Designing With No Images

Kristina Lakeway
Kristina Lakeway
- 3 min read

99 Problems and Having No Images Is All of Them

Current website trends heavily depend upon large imagery to attract customers. And this is no surprise as images create a great impact and add that personable touch.  Imagery is easily utilized to support the textual messages associated with it, and to sell products and lifestyles.

And yet, often times imagery just isn’t a feasible option. Budget and subject matter can greatly impact the ability to acquire images. Whether it’s photography, videography, or custom illustrations, the cost to fill a large website can quickly add up. Imagery is also a huge commitment, as videography and spot illustrations can take a long time to make and edit for use on the web. Not to mention, imagery can influence how quickly your site launches, from all the revisions and time it takes to acquire them.

So if imagery just isn’t an option, what can you use to make your site visually impactful?  

The answer is typography. Typography can be an excellent tool in taking your content from bland to engaging, even in the absence of imagery.


Hierarchy is Everything.

The way typography is utilized on a web page is crucial. It functions as not only the embodiment of your content, but also as a visual storyteller.  Our advice?  Play up what you do have.

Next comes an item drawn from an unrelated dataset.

259. pyruvate dehydrogenase, EC 1.2.4.1, 1.8.1.4, 2.3.1.12
   CoA + NAD + pyruvate -> acetyl-CoA + CO2 + NADH  (mitochondrion)
   Genes: (PDB1 and Metschnikowia_hamakuensis@Seq_5752 and LPD1 and PDX1 and Saccharomycopsis_malanga@Seq_1991) or (PDB1 and Metschnikowia_hamakuensis@Seq_5752 and LPD1 and PDX1 and LAT1) or (PDB1 and Metschnikowia_hamakuensis@Seq_5752 and LPD1 and PDX1 and yHMPu5000034952_Citeromyces_siamensis@Seq_160) or (PDB1 and Metschnikowia_hamakuensis@Seq_5752 and yHMPu5000034631_Martiniozyma_abiesophila@Seq_9182 and PDX1 and Saccharomycopsis_malanga@Seq_1991) or (PDB1 and Metschnikowia_hamakuensis@Seq_5752 and yHMPu5000034631_Martiniozyma_abiesophila@Seq_9182 and PDX1 and LAT1) or (PDB1 and Metschnikowia_hamakuensis@Seq_5752 and yHMPu5000034631_Martiniozyma_abiesophila@Seq_9182 and PDX1 and yHMPu5000034952_Citeromyces_siamensis@Seq_160) or (PDB1 and Metschnikowia_hamakuensis@Seq_5752 and yHMPu5000034952_Citeromyces_siamensis@Seq_5925 and PDX1 and Saccharomycopsis_malanga@Seq_1991) or (PDB1 and Metschnikowia_hamakuensis@Seq_5752 and yHMPu5000034952_Citeromyces_siamensis@Seq_5925 and PDX1 and LAT1) or (PDB1 and Metschnikowia_hamakuensis@Seq_5752 and yHMPu5000034952_Citeromyces_siamensis@Seq_5925 and PDX1 and yHMPu5000034952_Citeromyces_siamensis@Seq_160) or (PDB1 and Metschnikowia_hamakuensis@Seq_661 and LPD1 and PDX1 and Saccharomycopsis_malanga@Seq_1991) or (PDB1 and Metschnikowia_hamakuensis@Seq_661 and LPD1 and PDX1 and LAT1) or (PDB1 and Metschnikowia_hamakuensis@Seq_661 and LPD1 and PDX1 and yHMPu5000034952_Citeromyces_siamensis@Seq_160) or (PDB1 and Metschnikowia_hamakuensis@Seq_661 and yHMPu5000034631_Martiniozyma_abiesophila@Seq_9182 and PDX1 and Saccharomycopsis_malanga@Seq_1991) or (PDB1 and Metschnikowia_hamakuensis@Seq_661 and yHMPu5000034631_Martiniozyma_abiesophila@Seq_9182 and PDX1 and LAT1) or (PDB1 and Metschnikowia_hamakuensis@Seq_661 and yHMPu5000034631_Martiniozyma_abiesophila@Seq_9182 and PDX1 and yHMPu5000034952_Citeromyces_siamensis@Seq_160) or (PDB1 and Metschnikowia_hamakuensis@Seq_661 and yHMPu5000034952_Citeromyces_siamensis@Seq_5925 and PDX1 and Saccharomycopsis_malanga@Seq_1991) or (PDB1 and Metschnikowia_hamakuensis@Seq_661 and yHMPu5000034952_Citeromyces_siamensis@Seq_5925 and PDX1 and LAT1) or (PDB1 and Metschnikowia_hamakuensis@Seq_661 and yHMPu5000034952_Citeromyces_siamensis@Seq_5925 and PDX1 and yHMPu5000034952_Citeromyces_siamensis@Seq_160) or (PDB1 and PDA1 and LPD1 and PDX1 and Saccharomycopsis_malanga@Seq_1991) or (PDB1 and PDA1 and LPD1 and PDX1 and LAT1) or (PDB1 and PDA1 and LPD1 and PDX1 and yHMPu5000034952_Citeromyces_siamensis@Seq_160) or (PDB1 and PDA1 and yHMPu5000034631_Martiniozyma_abiesophila@Seq_9182 and PDX1 and Saccharomycopsis_malanga@Seq_1991) or (PDB1 and PDA1 and yHMPu5000034631_Martiniozyma_abiesophila@Seq_9182 and PDX1 and LAT1) or (PDB1 and PDA1 and yHMPu5000034631_Martiniozyma_abiesophila@Seq_9182 and PDX1 and yHMPu5000034952_Citeromyces_siamensis@Seq_160) or (PDB1 and PDA1 and yHMPu5000034952_Citeromyces_siamensis@Seq_5925 and PDX1 and Saccharomycopsis_malanga@Seq_1991) or (PDB1 and PDA1 and yHMPu5000034952_Citeromyces_siamensis@Seq_5925 and PDX1 and LAT1) or (PDB1 and PDA1 and yHMPu5000034952_Citeromyces_siamensis@Seq_5925 and PDX1 and yHMPu5000034952_Citeromyces_siamensis@Seq_160) or (yHMPu5000034952_Citeromyces_siamensis@Seq_4503 and Metschnikowia_hamakuensis@Seq_5752 and LPD1 and PDX1 and Saccharomycopsis_malanga@Seq_1991) or (yHMPu5000034952_Citeromyces_siamensis@Seq_4503 and Metschnikowia_hamakuensis@Seq_5752 and LPD1 and PDX1 and LAT1) or (yHMPu5000034952_Citeromyces_siamensis@Seq_4503 and Metschnikowia_hamakuensis@Seq_5752 and LPD1 and PDX1 and yHMPu5000034952_Citeromyces_siamensis@Seq_160) or (yHMPu5000034952_Citeromyces_siamensis@Seq_4503 and Metschnikowia_hamakuensis@Seq_5752 and yHMPu5000034631_Martiniozyma_abiesophila@Seq_9182 and PDX1 and Saccharomycopsis_malanga@Seq_1991) or (yHMPu5000034952_Citeromyces_siamensis@Seq_4503 and Metschnikowia_hamakuensis@Seq_5752 and yHMPu5000034631_Martiniozyma_abiesophila@Seq_9182 and PDX1 and LAT1) or (yHMPu5000034952_Citeromyces_siamensis@Seq_4503 and Metschnikowia_hamakuensis@Seq_5752 and yHMPu5000034631_Martiniozyma_abiesophila@Seq_9182 and PDX1 and yHMPu5000034952_Citeromyces_siamensis@Seq_160) or (yHMPu5000034952_Citeromyces_siamensis@Seq_4503 and Metschnikowia_hamakuensis@Seq_5752 and yHMPu5000034952_Citeromyces_siamensis@Seq_5925 and PDX1 and Saccharomycopsis_malanga@Seq_1991) or (yHMPu5000034952_Citeromyces_siamensis@Seq_4503 and Metschnikowia_hamakuensis@Seq_5752 and yHMPu5000034952_Citeromyces_siamensis@Seq_5925 and PDX1 and LAT1) or (yHMPu5000034952_Citeromyces_siamensis@Seq_4503 and Metschnikowia_hamakuensis@Seq_5752 and yHMPu5000034952_Citeromyces_siamensis@Seq_5925 and PDX1 and yHMPu5000034952_Citeromyces_siamensis@Seq_160) or (yHMPu5000034952_Citeromyces_siamensis@Seq_4503 and Metschnikowia_hamakuensis@Seq_661 and LPD1 and PDX1 and Saccharomycopsis_malanga@Seq_1991) or (yHMPu5000034952_Citeromyces_siamensis@Seq_4503 and Metschnikowia_hamakuensis@Seq_661 and LPD1 and PDX1 and LAT1) or (yHMPu5000034952_Citeromyces_siamensis@Seq_4503 and Metschnikowia_hamakuensis@Seq_661 and LPD1 and PDX1 and yHMPu5000034952_Citeromyces_siamensis@Seq_160) or (yHMPu5000034952_Citeromyces_siamensis@Seq_4503 and Metschnikowia_hamakuensis@Seq_661 and yHMPu5000034631_Martiniozyma_abiesophila@Seq_9182 and PDX1 and Saccharomycopsis_malanga@Seq_1991) or (yHMPu5000034952_Citeromyces_siamensis@Seq_4503 and Metschnikowia_hamakuensis@Seq_661 and yHMPu5000034631_Martiniozyma_abiesophila@Seq_9182 and PDX1 and LAT1) or (yHMPu5000034952_Citeromyces_siamensis@Seq_4503 and Metschnikowia_hamakuensis@Seq_661 and yHMPu5000034631_Martiniozyma_abiesophila@Seq_9182 and PDX1 and yHMPu5000034952_Citeromyces_siamensis@Seq_160) or (yHMPu5000034952_Citeromyces_siamensis@Seq_4503 and Metschnikowia_hamakuensis@Seq_661 and yHMPu5000034952_Citeromyces_siamensis@Seq_5925 and PDX1 and Saccharomycopsis_malanga@Seq_1991) or (yHMPu5000034952_Citeromyces_siamensis@Seq_4503 and Metschnikowia_hamakuensis@Seq_661 and yHMPu5000034952_Citeromyces_siamensis@Seq_5925 and PDX1 and LAT1) or (yHMPu5000034952_Citeromyces_siamensis@Seq_4503 and Metschnikowia_hamakuensis@Seq_661 and yHMPu5000034952_Citeromyces_siamensis@Seq_5925 and PDX1 and yHMPu5000034952_Citeromyces_siamensis@Seq_160) or (yHMPu5000034952_Citeromyces_siamensis@Seq_4503 and PDA1 and LPD1 and PDX1 and Saccharomycopsis_malanga@Seq_1991) or (yHMPu5000034952_Citeromyces_siamensis@Seq_4503 and PDA1 and LPD1 and PDX1 and LAT1) or (yHMPu5000034952_Citeromyces_siamensis@Seq_4503 and PDA1 and LPD1 and PDX1 and yHMPu5000034952_Citeromyces_siamensis@Seq_160) or (yHMPu5000034952_Citeromyces_siamensis@Seq_4503 and PDA1 and yHMPu5000034631_Martiniozyma_abiesophila@Seq_9182 and PDX1 and Saccharomycopsis_malanga@Seq_1991) or (yHMPu5000034952_Citeromyces_siamensis@Seq_4503 and PDA1 and yHMPu5000034631_Martiniozyma_abiesophila@Seq_9182 and PDX1 and LAT1) or (yHMPu5000034952_Citeromyces_siamensis@Seq_4503 and PDA1 and yHMPu5000034631_Martiniozyma_abiesophila@Seq_9182 and PDX1 and yHMPu5000034952_Citeromyces_siamensis@Seq_160) or (yHMPu5000034952_Citeromyces_siamensis@Seq_4503 and PDA1 and yHMPu5000034952_Citeromyces_siamensis@Seq_5925 and PDX1 and Saccharomycopsis_malanga@Seq_1991) or (yHMPu5000034952_Citeromyces_siamensis@Seq_4503 and PDA1 and yHMPu5000034952_Citeromyces_siamensis@Seq_5925 and PDX1 and LAT1) or (yHMPu5000034952_Citeromyces_siamensis@Seq_4503 and PDA1 and yHMPu5000034952_Citeromyces_siamensis@Seq_5925 and PDX1 and yHMPu5000034952_Citeromyces_siamensis@Seq_160) or (yHMPu5000035675_Kregervanrija_fluxuum@Seq_1289 and Metschnikowia_hamakuensis@Seq_5752 and LPD1 and PDX1 and Saccharomycopsis_malanga@Seq_1991) or (yHMPu5000035675_Kregervanrija_fluxuum@Seq_1289 and Metschnikowia_hamakuensis@Seq_5752 and LPD1 and PDX1 and LAT1) or (yHMPu5000035675_Kregervanrija_fluxuum@Seq_1289 and Metschnikowia_hamakuensis@Seq_5752 and LPD1 and PDX1 and yHMPu5000034952_Citeromyces_siamensis@Seq_160) or (yHMPu5000035675_Kregervanrija_fluxuum@Seq_1289 and Metschnikowia_hamakuensis@Seq_5752 and yHMPu5000034631_Martiniozyma_abiesophila@Seq_9182 and PDX1 and Saccharomycopsis_malanga@Seq_1991) or (yHMPu5000035675_Kregervanrija_fluxuum@Seq_1289 and Metschnikowia_hamakuensis@Seq_5752 and yHMPu5000034631_Martiniozyma_abiesophila@Seq_9182 and PDX1 and LAT1) or (yHMPu5000035675_Kregervanrija_fluxuum@Seq_1289 and Metschnikowia_hamakuensis@Seq_5752 and yHMPu5000034631_Martiniozyma_abiesophila@Seq_9182 and PDX1 and yHMPu5000034952_Citeromyces_siamensis@Seq_160) or (yHMPu5000035675_Kregervanrija_fluxuum@Seq_1289 and Metschnikowia_hamakuensis@Seq_5752 and yHMPu5000034952_Citeromyces_siamensis@Seq_5925 and PDX1 and Saccharomycopsis_malanga@Seq_1991) or (yHMPu5000035675_Kregervanrija_fluxuum@Seq_1289 and Metschnikowia_hamakuensis@Seq_5752 and yHMPu5000034952_Citeromyces_siamensis@Seq_5925 and PDX1 and LAT1) or (yHMPu5000035675_Kregervanrija_fluxuum@Seq_1289 and Metschnikowia_hamakuensis@Seq_5752 and yHMPu5000034952_Citeromyces_siamensis@Seq_5925 and PDX1 and yHMPu5000034952_Citeromyces_siamensis@Seq_160) or (yHMPu5000035675_Kregervanrija_fluxuum@Seq_1289 and Metschnikowia_hamakuensis@Seq_661 and LPD1 and PDX1 and Saccharomycopsis_malanga@Seq_1991) or (yHMPu5000035675_Kregervanrija_fluxuum@Seq_1289 and Metschnikowia_hamakuensis@Seq_661 and LPD1 and PDX1 and LAT1) or (yHMPu5000035675_Kregervanrija_fluxuum@Seq_1289 and Metschnikowia_hamakuensis@Seq_661 and LPD1 and PDX1 and yHMPu5000034952_Citeromyces_siamensis@Seq_160) or (yHMPu5000035675_Kregervanrija_fluxuum@Seq_1289 and Metschnikowia_hamakuensis@Seq_661 and yHMPu5000034631_Martiniozyma_abiesophila@Seq_9182 and PDX1 and Saccharomycopsis_malanga@Seq_1991) or (yHMPu5000035675_Kregervanrija_fluxuum@Seq_1289 and Metschnikowia_hamakuensis@Seq_661 and yHMPu5000034631_Martiniozyma_abiesophila@Seq_9182 and PDX1 and LAT1) or (yHMPu5000035675_Kregervanrija_fluxuum@Seq_1289 and Metschnikowia_hamakuensis@Seq_661 and yHMPu5000034631_Martiniozyma_abiesophila@Seq_9182 and PDX1 and yHMPu5000034952_Citeromyces_siamensis@Seq_160) or (yHMPu5000035675_Kregervanrija_fluxuum@Seq_1289 and Metschnikowia_hamakuensis@Seq_661 and yHMPu5000034952_Citeromyces_siamensis@Seq_5925 and PDX1 and Saccharomycopsis_malanga@Seq_1991) or (yHMPu5000035675_Kregervanrija_fluxuum@Seq_1289 and Metschnikowia_hamakuensis@Seq_661 and yHMPu5000034952_Citeromyces_siamensis@Seq_5925 and PDX1 and LAT1) or (yHMPu5000035675_Kregervanrija_fluxuum@Seq_1289 and Metschnikowia_hamakuensis@Seq_661 and yHMPu5000034952_Citeromyces_siamensis@Seq_5925 and PDX1 and yHMPu5000034952_Citeromyces_siamensis@Seq_160) or (yHMPu5000035675_Kregervanrija_fluxuum@Seq_1289 and PDA1 and LPD1 and PDX1 and Saccharomycopsis_malanga@Seq_1991) or (yHMPu5000035675_Kregervanrija_fluxuum@Seq_1289 and PDA1 and LPD1 and PDX1 and LAT1) or (yHMPu5000035675_Kregervanrija_fluxuum@Seq_1289 and PDA1 and LPD1 and PDX1 and yHMPu5000034952_Citeromyces_siamensis@Seq_160) or (yHMPu5000035675_Kregervanrija_fluxuum@Seq_1289 and PDA1 and yHMPu5000034631_Martiniozyma_abiesophila@Seq_9182 and PDX1 and Saccharomycopsis_malanga@Seq_1991) or (yHMPu5000035675_Kregervanrija_fluxuum@Seq_1289 and PDA1 and yHMPu5000034631_Martiniozyma_abiesophila@Seq_9182 and PDX1 and LAT1) or (yHMPu5000035675_Kregervanrija_fluxuum@Seq_1289 and PDA1 and yHMPu5000034631_Martiniozyma_abiesophila@Seq_9182 and PDX1 and yHMPu5000034952_Citeromyces_siamensis@Seq_160) or (yHMPu5000035675_Kregervanrija_fluxuum@Seq_1289 and PDA1 and yHMPu5000034952_Citeromyces_siamensis@Seq_5925 and PDX1 and Saccharomycopsis_malanga@Seq_1991) or (yHMPu5000035675_Kregervanrija_fluxuum@Seq_1289 and PDA1 and yHMPu5000034952_Citeromyces_siamensis@Seq_5925 and PDX1 and LAT1) or (yHMPu5000035675_Kregervanrija_fluxuum@Seq_1289 and PDA1 and yHMPu5000034952_Citeromyces_siamensis@Seq_5925 and PDX1 and yHMPu5000034952_Citeromyces_siamensis@Seq_160)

A user wants to be able to read your content with ease, so don’t limit yourself with doing text-dumps.  Break up your content so that it is not only easier to navigation, but easy to take takeaways from.  A few of my favorite ways to break up a content heavy page is to use stylized pull-out quotes and to highlight statistics.  They’re unobtrusive, add visual interest and character to the page.  They also can be used throughout a page as visual aids to help readers know where they were if they happen to scroll away.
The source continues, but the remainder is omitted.